**Problem to work on**
Find the line with "Manganese (Mn+2) transport" in the entries below, then reproduce it and every line after it down to and including the line with "1. rxn07804 (rxn07804_c), EC", exactly.

**Dataset**
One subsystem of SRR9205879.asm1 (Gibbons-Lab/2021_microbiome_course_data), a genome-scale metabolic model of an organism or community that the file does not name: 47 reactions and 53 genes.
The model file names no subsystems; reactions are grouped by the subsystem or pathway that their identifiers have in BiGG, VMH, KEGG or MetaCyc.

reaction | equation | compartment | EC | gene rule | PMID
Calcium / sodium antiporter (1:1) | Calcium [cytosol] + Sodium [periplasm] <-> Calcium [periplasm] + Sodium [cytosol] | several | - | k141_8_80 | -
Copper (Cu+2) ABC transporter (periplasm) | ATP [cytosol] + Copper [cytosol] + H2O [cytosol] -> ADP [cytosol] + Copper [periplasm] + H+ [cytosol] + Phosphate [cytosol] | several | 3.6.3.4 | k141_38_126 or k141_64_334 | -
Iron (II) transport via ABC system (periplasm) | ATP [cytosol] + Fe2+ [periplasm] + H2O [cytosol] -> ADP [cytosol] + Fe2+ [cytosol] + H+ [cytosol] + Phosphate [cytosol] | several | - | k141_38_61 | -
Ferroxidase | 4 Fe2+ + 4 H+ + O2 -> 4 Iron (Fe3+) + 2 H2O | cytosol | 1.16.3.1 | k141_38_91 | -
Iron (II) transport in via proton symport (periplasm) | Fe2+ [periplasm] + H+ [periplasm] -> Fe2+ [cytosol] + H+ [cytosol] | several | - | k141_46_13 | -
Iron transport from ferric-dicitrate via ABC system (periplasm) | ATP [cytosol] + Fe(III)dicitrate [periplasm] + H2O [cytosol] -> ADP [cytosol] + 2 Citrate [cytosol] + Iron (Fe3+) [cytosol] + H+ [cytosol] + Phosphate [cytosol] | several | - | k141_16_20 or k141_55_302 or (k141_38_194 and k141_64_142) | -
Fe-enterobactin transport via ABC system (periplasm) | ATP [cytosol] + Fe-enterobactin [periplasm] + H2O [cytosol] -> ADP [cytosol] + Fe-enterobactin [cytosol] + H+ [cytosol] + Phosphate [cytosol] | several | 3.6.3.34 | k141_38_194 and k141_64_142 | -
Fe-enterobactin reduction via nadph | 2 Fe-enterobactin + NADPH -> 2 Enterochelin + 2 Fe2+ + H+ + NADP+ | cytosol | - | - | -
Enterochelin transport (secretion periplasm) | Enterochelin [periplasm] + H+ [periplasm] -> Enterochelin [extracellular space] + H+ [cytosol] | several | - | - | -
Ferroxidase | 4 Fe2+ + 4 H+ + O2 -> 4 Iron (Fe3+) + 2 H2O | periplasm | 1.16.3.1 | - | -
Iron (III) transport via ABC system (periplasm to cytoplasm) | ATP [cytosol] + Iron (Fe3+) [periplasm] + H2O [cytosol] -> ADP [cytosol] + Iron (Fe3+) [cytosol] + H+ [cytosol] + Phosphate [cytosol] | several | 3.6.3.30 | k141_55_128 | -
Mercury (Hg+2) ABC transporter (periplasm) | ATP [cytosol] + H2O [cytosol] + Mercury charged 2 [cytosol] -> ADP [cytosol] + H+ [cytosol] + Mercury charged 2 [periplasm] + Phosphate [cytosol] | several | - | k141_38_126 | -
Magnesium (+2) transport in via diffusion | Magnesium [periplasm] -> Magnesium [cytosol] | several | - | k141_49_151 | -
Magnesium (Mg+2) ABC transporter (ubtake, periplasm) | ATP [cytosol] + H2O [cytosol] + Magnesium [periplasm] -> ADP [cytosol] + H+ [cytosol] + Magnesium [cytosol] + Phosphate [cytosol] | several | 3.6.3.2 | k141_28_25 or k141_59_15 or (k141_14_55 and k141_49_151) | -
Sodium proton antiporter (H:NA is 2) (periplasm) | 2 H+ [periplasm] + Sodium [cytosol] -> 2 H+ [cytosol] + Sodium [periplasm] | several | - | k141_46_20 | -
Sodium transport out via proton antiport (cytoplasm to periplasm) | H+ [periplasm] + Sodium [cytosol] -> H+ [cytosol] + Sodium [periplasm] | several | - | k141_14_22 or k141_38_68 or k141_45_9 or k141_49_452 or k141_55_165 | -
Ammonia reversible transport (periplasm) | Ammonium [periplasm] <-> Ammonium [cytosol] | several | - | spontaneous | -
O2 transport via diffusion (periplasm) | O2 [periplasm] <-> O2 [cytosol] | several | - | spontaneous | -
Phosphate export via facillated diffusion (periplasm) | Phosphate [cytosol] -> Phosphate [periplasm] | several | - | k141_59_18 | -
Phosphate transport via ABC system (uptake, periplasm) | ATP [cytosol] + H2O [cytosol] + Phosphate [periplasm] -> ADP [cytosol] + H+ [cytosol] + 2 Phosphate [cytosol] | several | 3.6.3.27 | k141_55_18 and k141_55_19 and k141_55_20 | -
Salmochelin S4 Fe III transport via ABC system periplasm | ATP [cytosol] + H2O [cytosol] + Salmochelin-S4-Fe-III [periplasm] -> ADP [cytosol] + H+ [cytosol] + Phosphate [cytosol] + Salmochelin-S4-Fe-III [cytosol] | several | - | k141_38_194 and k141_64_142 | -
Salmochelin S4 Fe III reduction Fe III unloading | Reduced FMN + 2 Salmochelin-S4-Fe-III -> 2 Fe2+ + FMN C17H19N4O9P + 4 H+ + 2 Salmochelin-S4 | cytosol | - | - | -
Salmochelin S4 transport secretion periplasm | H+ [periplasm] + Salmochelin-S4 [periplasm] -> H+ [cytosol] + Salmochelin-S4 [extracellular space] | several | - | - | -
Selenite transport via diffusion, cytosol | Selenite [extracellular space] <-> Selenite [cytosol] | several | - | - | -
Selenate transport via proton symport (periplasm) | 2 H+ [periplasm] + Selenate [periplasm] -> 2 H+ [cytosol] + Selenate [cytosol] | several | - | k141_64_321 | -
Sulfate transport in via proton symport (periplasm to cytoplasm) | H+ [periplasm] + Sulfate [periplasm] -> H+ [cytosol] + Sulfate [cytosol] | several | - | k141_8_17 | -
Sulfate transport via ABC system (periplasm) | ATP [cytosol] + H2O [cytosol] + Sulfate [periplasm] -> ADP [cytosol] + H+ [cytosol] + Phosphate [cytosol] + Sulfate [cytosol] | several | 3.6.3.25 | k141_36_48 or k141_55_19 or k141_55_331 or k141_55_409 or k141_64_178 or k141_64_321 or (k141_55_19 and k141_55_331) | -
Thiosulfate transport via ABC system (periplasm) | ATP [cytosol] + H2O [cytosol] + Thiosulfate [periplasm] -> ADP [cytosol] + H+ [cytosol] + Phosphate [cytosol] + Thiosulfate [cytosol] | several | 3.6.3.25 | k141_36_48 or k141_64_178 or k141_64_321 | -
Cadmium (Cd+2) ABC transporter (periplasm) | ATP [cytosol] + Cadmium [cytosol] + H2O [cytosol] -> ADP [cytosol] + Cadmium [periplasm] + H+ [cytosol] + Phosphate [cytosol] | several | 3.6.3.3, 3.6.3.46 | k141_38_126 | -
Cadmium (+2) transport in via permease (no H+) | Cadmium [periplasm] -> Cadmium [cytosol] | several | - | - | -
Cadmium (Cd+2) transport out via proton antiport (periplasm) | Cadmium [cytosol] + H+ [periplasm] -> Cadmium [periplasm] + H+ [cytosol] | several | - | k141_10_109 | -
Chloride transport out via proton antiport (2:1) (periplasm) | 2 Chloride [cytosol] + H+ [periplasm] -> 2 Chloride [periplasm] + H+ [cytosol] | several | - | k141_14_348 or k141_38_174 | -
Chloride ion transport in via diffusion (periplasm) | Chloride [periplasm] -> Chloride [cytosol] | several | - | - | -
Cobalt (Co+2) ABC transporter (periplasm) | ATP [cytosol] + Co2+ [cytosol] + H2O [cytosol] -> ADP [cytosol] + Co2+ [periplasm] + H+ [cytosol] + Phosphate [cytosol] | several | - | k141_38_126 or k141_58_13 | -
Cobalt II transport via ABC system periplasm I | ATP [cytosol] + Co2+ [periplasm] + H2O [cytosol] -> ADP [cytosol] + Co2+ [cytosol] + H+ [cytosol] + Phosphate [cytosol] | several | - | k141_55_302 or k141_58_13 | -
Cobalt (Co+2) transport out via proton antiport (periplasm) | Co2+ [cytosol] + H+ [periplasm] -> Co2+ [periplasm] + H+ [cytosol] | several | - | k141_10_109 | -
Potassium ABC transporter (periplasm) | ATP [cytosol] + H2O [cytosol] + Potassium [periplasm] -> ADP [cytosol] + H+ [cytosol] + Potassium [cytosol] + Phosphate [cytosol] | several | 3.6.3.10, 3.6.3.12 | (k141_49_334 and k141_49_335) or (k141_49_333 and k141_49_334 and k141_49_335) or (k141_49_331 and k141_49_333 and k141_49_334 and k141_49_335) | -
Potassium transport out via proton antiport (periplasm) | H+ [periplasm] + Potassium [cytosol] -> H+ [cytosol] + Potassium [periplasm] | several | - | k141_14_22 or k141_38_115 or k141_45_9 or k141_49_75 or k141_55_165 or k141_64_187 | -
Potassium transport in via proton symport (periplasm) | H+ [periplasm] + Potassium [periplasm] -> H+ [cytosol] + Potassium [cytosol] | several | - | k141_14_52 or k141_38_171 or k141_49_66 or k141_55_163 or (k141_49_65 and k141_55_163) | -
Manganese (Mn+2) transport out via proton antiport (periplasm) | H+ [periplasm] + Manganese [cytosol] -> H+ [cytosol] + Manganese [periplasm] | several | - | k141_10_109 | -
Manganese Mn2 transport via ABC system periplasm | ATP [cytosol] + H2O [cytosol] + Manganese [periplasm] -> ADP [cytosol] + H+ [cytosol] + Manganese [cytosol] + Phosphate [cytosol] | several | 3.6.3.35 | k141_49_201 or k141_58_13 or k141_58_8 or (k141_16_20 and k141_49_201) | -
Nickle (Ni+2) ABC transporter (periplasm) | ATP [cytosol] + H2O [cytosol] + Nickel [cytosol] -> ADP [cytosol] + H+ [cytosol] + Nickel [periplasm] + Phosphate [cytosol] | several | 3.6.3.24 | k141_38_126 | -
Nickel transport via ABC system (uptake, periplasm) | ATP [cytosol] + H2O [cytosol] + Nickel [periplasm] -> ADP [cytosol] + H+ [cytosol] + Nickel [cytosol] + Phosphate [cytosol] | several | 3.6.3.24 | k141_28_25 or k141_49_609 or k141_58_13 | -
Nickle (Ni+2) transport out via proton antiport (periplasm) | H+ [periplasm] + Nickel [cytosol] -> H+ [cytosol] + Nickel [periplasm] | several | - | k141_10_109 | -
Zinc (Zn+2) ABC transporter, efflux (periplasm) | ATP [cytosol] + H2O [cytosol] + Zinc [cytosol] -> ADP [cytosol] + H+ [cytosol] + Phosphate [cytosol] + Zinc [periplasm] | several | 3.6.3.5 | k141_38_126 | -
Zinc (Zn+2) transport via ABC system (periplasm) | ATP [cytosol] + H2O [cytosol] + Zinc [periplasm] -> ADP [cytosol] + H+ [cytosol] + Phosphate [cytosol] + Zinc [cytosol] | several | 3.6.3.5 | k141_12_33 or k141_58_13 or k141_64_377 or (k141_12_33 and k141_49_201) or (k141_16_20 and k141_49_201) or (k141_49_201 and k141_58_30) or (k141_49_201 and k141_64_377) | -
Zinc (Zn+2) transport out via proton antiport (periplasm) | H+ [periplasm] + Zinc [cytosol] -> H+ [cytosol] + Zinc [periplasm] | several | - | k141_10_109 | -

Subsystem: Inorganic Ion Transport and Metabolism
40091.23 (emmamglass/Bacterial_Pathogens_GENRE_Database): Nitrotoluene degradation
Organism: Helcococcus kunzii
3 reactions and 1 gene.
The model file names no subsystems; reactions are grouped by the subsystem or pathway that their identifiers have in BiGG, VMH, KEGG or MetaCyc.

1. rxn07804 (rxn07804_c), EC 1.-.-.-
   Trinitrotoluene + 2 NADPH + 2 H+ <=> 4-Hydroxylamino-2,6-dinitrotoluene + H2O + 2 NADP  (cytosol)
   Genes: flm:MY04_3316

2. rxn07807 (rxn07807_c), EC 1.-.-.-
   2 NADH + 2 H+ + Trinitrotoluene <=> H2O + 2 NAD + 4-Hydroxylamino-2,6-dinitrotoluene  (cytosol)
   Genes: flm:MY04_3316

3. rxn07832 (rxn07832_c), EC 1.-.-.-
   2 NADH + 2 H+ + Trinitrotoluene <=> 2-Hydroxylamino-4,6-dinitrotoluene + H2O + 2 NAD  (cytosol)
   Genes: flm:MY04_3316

**Solved exercise**
Manganese (Mn+2) transport out via proton antiport (periplasm) | H+ [periplasm] + Manganese [cytosol] -> H+ [cytosol] + Manganese [periplasm] | several | - | k141_10_109 | -
Manganese Mn2 transport via ABC system periplasm | ATP [cytosol] + H2O [cytosol] + Manganese [periplasm] -> ADP [cytosol] + H+ [cytosol] + Manganese [cytosol] + Phosphate [cytosol] | several | 3.6.3.35 | k141_49_201 or k141_58_13 or k141_58_8 or (k141_16_20 and k141_49_201) | -
Nickle (Ni+2) ABC transporter (periplasm) | ATP [cytosol] + H2O [cytosol] + Nickel [cytosol] -> ADP [cytosol] + H+ [cytosol] + Nickel [periplasm] + Phosphate [cytosol] | several | 3.6.3.24 | k141_38_126 | -
Nickel transport via ABC system (uptake, periplasm) | ATP [cytosol] + H2O [cytosol] + Nickel [periplasm] -> ADP [cytosol] + H+ [cytosol] + Nickel [cytosol] + Phosphate [cytosol] | several | 3.6.3.24 | k141_28_25 or k141_49_609 or k141_58_13 | -
Nickle (Ni+2) transport out via proton antiport (periplasm) | H+ [periplasm] + Nickel [cytosol] -> H+ [cytosol] + Nickel [periplasm] | several | - | k141_10_109 | -
Zinc (Zn+2) ABC transporter, efflux (periplasm) | ATP [cytosol] + H2O [cytosol] + Zinc [cytosol] -> ADP [cytosol] + H+ [cytosol] + Phosphate [cytosol] + Zinc [periplasm] | several | 3.6.3.5 | k141_38_126 | -
Zinc (Zn+2) transport via ABC system (periplasm) | ATP [cytosol] + H2O [cytosol] + Zinc [periplasm] -> ADP [cytosol] + H+ [cytosol] + Phosphate [cytosol] + Zinc [cytosol] | several | 3.6.3.5 | k141_12_33 or k141_58_13 or k141_64_377 or (k141_12_33 and k141_49_201) or (k141_16_20 and k141_49_201) or (k141_49_201 and k141_58_30) or (k141_49_201 and k141_64_377) | -
Zinc (Zn+2) transport out via proton antiport (periplasm) | H+ [periplasm] + Zinc [cytosol] -> H+ [cytosol] + Zinc [periplasm] | several | - | k141_10_109 | -

Subsystem: Inorganic Ion Transport and Metabolism
40091.23 (emmamglass/Bacterial_Pathogens_GENRE_Database): Nitrotoluene degradation
Organism: Helcococcus kunzii
3 reactions and 1 gene.
The model file names no subsystems; reactions are grouped by the subsystem or pathway that their identifiers have in BiGG, VMH, KEGG or MetaCyc.

1. rxn07804 (rxn07804_c), EC 1.-.-.-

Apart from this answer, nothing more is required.